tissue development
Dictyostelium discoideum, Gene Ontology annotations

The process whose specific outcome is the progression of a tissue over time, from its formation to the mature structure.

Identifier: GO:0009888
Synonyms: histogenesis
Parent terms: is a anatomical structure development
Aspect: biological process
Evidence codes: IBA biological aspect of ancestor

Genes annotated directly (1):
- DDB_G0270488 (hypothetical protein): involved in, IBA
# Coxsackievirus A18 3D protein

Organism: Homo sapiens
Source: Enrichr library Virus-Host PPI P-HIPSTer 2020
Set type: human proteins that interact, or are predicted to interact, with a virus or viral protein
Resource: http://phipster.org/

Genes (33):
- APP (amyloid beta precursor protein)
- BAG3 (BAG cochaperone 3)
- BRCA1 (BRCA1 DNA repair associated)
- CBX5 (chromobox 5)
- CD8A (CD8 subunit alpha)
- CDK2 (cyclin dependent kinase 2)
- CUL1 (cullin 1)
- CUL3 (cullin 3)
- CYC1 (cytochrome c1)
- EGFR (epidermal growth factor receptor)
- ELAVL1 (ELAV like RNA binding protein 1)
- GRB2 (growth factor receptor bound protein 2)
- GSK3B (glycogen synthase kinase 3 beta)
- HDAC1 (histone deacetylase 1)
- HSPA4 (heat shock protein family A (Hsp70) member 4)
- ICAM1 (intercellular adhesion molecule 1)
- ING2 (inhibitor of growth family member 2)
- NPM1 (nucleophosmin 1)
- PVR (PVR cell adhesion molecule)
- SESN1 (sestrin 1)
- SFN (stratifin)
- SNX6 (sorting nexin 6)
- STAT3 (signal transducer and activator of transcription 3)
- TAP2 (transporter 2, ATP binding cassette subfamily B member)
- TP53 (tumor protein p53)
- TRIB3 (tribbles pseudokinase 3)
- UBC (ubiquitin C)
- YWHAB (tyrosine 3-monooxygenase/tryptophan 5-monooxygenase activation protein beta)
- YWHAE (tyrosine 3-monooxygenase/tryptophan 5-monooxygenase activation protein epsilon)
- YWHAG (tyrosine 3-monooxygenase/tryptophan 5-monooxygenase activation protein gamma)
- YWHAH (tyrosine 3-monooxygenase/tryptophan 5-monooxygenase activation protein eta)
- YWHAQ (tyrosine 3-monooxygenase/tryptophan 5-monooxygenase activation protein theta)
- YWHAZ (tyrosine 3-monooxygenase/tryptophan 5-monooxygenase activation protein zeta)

┄┄┄┄┄┄┄┄┄┄

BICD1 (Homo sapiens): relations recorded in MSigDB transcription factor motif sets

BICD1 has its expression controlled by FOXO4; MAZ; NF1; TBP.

┄┄┄┄┄┄┄┄┄┄

GOAL OF THE EXERCISE —
Extract the lines of the preceding material that run from the line with "- ING2 (inhibitor of growth family member 2)" through the line with "- YWHAZ (tyrosine", inclusive, reproducing them exactly and adding nothing.

SOLUTION FOR THIS PROBLEM —
- ING2 (inhibitor of growth family member 2)
- NPM1 (nucleophosmin 1)
- PVR (PVR cell adhesion molecule)
- SESN1 (sestrin 1)
- SFN (stratifin)
- SNX6 (sorting nexin 6)
- STAT3 (signal transducer and activator of transcription 3)
- TAP2 (transporter 2, ATP binding cassette subfamily B member)
- TP53 (tumor protein p53)
- TRIB3 (tribbles pseudokinase 3)
- UBC (ubiquitin C)
- YWHAB (tyrosine 3-monooxygenase/tryptophan 5-monooxygenase activation protein beta)
- YWHAE (tyrosine 3-monooxygenase/tryptophan 5-monooxygenase activation protein epsilon)
- YWHAG (tyrosine 3-monooxygenase/tryptophan 5-monooxygenase activation protein gamma)
- YWHAH (tyrosine 3-monooxygenase/tryptophan 5-monooxygenase activation protein eta)
- YWHAQ (tyrosine 3-monooxygenase/tryptophan 5-monooxygenase activation protein theta)
- YWHAZ (tyrosine 3-monooxygenase/tryptophan 5-monooxygenase activation protein zeta)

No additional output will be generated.